=== Section Start ===

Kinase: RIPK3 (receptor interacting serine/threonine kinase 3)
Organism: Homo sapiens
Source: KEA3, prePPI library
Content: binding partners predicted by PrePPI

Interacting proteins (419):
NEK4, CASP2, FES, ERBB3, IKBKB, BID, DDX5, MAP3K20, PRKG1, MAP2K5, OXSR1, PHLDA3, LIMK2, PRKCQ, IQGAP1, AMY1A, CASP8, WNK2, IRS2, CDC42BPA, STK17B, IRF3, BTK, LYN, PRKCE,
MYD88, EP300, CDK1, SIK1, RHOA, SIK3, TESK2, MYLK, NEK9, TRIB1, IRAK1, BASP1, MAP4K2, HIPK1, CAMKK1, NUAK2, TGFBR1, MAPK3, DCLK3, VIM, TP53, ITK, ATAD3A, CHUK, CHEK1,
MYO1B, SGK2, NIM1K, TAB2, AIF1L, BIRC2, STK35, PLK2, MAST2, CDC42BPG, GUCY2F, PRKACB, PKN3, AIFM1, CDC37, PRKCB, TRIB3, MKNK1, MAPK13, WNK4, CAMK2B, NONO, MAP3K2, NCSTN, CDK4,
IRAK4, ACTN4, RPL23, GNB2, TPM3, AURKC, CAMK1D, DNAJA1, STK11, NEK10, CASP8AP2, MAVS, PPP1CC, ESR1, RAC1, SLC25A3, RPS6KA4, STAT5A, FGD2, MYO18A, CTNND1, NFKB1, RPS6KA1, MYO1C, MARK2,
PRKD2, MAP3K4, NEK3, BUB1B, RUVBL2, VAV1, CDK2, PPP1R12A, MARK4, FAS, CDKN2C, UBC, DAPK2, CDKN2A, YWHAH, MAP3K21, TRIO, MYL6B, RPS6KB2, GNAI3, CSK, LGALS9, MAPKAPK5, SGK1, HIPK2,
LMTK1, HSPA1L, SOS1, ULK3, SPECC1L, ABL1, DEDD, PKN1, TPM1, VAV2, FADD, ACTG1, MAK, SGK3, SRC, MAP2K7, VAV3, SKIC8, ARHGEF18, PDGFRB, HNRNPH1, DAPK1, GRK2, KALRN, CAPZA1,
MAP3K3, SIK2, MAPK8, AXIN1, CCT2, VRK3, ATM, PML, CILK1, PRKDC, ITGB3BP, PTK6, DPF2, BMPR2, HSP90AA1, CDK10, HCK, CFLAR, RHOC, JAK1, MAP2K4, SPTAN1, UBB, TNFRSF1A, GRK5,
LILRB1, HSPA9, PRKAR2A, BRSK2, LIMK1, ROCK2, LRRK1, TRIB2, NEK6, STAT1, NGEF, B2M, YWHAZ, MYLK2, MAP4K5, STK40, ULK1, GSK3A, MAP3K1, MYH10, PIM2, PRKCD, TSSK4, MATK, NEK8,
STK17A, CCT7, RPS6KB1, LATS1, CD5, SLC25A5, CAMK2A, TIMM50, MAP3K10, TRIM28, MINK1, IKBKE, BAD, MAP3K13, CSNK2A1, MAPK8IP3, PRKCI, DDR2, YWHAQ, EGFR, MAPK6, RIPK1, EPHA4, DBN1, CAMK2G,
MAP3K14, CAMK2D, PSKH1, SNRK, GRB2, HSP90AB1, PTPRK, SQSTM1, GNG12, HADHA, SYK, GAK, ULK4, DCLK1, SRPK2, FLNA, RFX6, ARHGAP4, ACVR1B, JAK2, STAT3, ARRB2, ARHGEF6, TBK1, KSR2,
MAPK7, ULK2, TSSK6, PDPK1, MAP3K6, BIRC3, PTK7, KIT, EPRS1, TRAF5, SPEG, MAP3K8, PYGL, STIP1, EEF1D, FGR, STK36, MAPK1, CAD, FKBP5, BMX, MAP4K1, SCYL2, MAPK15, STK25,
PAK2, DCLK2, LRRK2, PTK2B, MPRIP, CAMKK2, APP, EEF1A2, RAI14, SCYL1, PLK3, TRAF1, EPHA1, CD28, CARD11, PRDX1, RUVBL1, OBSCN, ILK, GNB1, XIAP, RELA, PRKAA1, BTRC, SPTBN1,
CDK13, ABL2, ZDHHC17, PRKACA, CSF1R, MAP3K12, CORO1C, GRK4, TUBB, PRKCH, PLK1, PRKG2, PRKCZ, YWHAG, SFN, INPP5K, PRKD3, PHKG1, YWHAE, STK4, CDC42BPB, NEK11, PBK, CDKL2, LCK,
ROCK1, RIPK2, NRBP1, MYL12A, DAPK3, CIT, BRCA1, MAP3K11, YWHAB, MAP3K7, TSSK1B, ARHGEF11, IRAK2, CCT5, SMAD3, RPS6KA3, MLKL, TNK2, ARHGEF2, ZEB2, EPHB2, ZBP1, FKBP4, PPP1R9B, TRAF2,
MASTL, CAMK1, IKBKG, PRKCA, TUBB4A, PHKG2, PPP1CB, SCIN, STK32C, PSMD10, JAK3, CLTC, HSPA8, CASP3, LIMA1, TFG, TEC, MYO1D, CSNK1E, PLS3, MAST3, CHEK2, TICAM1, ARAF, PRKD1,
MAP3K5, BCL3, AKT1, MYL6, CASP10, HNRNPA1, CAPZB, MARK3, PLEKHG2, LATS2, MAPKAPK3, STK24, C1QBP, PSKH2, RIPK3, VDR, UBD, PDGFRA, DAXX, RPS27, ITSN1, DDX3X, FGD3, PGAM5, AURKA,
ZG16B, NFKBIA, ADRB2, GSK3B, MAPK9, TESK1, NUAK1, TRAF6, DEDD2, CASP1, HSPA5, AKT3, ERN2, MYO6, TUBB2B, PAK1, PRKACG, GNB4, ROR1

=== Section End ===

* TASK ITEM
Exactly as shown, output all of the material above.

* YOUR SOLUTION
Kinase: RIPK3 (receptor interacting serine/threonine kinase 3)
Organism: Homo sapiens
Source: KEA3, prePPI library
Content: binding partners predicted by PrePPI

Interacting proteins (419):
NEK4, CASP2, FES, ERBB3, IKBKB, BID, DDX5, MAP3K20, PRKG1, MAP2K5, OXSR1, PHLDA3, LIMK2, PRKCQ, IQGAP1, AMY1A, CASP8, WNK2, IRS2, CDC42BPA, STK17B, IRF3, BTK, LYN, PRKCE,
MYD88, EP300, CDK1, SIK1, RHOA, SIK3, TESK2, MYLK, NEK9, TRIB1, IRAK1, BASP1, MAP4K2, HIPK1, CAMKK1, NUAK2, TGFBR1, MAPK3, DCLK3, VIM, TP53, ITK, ATAD3A, CHUK, CHEK1,
MYO1B, SGK2, NIM1K, TAB2, AIF1L, BIRC2, STK35, PLK2, MAST2, CDC42BPG, GUCY2F, PRKACB, PKN3, AIFM1, CDC37, PRKCB, TRIB3, MKNK1, MAPK13, WNK4, CAMK2B, NONO, MAP3K2, NCSTN, CDK4,
IRAK4, ACTN4, RPL23, GNB2, TPM3, AURKC, CAMK1D, DNAJA1, STK11, NEK10, CASP8AP2, MAVS, PPP1CC, ESR1, RAC1, SLC25A3, RPS6KA4, STAT5A, FGD2, MYO18A, CTNND1, NFKB1, RPS6KA1, MYO1C, MARK2,
PRKD2, MAP3K4, NEK3, BUB1B, RUVBL2, VAV1, CDK2, PPP1R12A, MARK4, FAS, CDKN2C, UBC, DAPK2, CDKN2A, YWHAH, MAP3K21, TRIO, MYL6B, RPS6KB2, GNAI3, CSK, LGALS9, MAPKAPK5, SGK1, HIPK2,
LMTK1, HSPA1L, SOS1, ULK3, SPECC1L, ABL1, DEDD, PKN1, TPM1, VAV2, FADD, ACTG1, MAK, SGK3, SRC, MAP2K7, VAV3, SKIC8, ARHGEF18, PDGFRB, HNRNPH1, DAPK1, GRK2, KALRN, CAPZA1,
MAP3K3, SIK2, MAPK8, AXIN1, CCT2, VRK3, ATM, PML, CILK1, PRKDC, ITGB3BP, PTK6, DPF2, BMPR2, HSP90AA1, CDK10, HCK, CFLAR, RHOC, JAK1, MAP2K4, SPTAN1, UBB, TNFRSF1A, GRK5,
LILRB1, HSPA9, PRKAR2A, BRSK2, LIMK1, ROCK2, LRRK1, TRIB2, NEK6, STAT1, NGEF, B2M, YWHAZ, MYLK2, MAP4K5, STK40, ULK1, GSK3A, MAP3K1, MYH10, PIM2, PRKCD, TSSK4, MATK, NEK8,
STK17A, CCT7, RPS6KB1, LATS1, CD5, SLC25A5, CAMK2A, TIMM50, MAP3K10, TRIM28, MINK1, IKBKE, BAD, MAP3K13, CSNK2A1, MAPK8IP3, PRKCI, DDR2, YWHAQ, EGFR, MAPK6, RIPK1, EPHA4, DBN1, CAMK2G,
MAP3K14, CAMK2D, PSKH1, SNRK, GRB2, HSP90AB1, PTPRK, SQSTM1, GNG12, HADHA, SYK, GAK, ULK4, DCLK1, SRPK2, FLNA, RFX6, ARHGAP4, ACVR1B, JAK2, STAT3, ARRB2, ARHGEF6, TBK1, KSR2,
MAPK7, ULK2, TSSK6, PDPK1, MAP3K6, BIRC3, PTK7, KIT, EPRS1, TRAF5, SPEG, MAP3K8, PYGL, STIP1, EEF1D, FGR, STK36, MAPK1, CAD, FKBP5, BMX, MAP4K1, SCYL2, MAPK15, STK25,
PAK2, DCLK2, LRRK2, PTK2B, MPRIP, CAMKK2, APP, EEF1A2, RAI14, SCYL1, PLK3, TRAF1, EPHA1, CD28, CARD11, PRDX1, RUVBL1, OBSCN, ILK, GNB1, XIAP, RELA, PRKAA1, BTRC, SPTBN1,
CDK13, ABL2, ZDHHC17, PRKACA, CSF1R, MAP3K12, CORO1C, GRK4, TUBB, PRKCH, PLK1, PRKG2, PRKCZ, YWHAG, SFN, INPP5K, PRKD3, PHKG1, YWHAE, STK4, CDC42BPB, NEK11, PBK, CDKL2, LCK,
ROCK1, RIPK2, NRBP1, MYL12A, DAPK3, CIT, BRCA1, MAP3K11, YWHAB, MAP3K7, TSSK1B, ARHGEF11, IRAK2, CCT5, SMAD3, RPS6KA3, MLKL, TNK2, ARHGEF2, ZEB2, EPHB2, ZBP1, FKBP4, PPP1R9B, TRAF2,
MASTL, CAMK1, IKBKG, PRKCA, TUBB4A, PHKG2, PPP1CB, SCIN, STK32C, PSMD10, JAK3, CLTC, HSPA8, CASP3, LIMA1, TFG, TEC, MYO1D, CSNK1E, PLS3, MAST3, CHEK2, TICAM1, ARAF, PRKD1,
MAP3K5, BCL3, AKT1, MYL6, CASP10, HNRNPA1, CAPZB, MARK3, PLEKHG2, LATS2, MAPKAPK3, STK24, C1QBP, PSKH2, RIPK3, VDR, UBD, PDGFRA, DAXX, RPS27, ITSN1, DDX3X, FGD3, PGAM5, AURKA,
ZG16B, NFKBIA, ADRB2, GSK3B, MAPK9, TESK1, NUAK1, TRAF6, DEDD2, CASP1, HSPA5, AKT3, ERN2, MYO6, TUBB2B, PAK1, PRKACG, GNB4, ROR1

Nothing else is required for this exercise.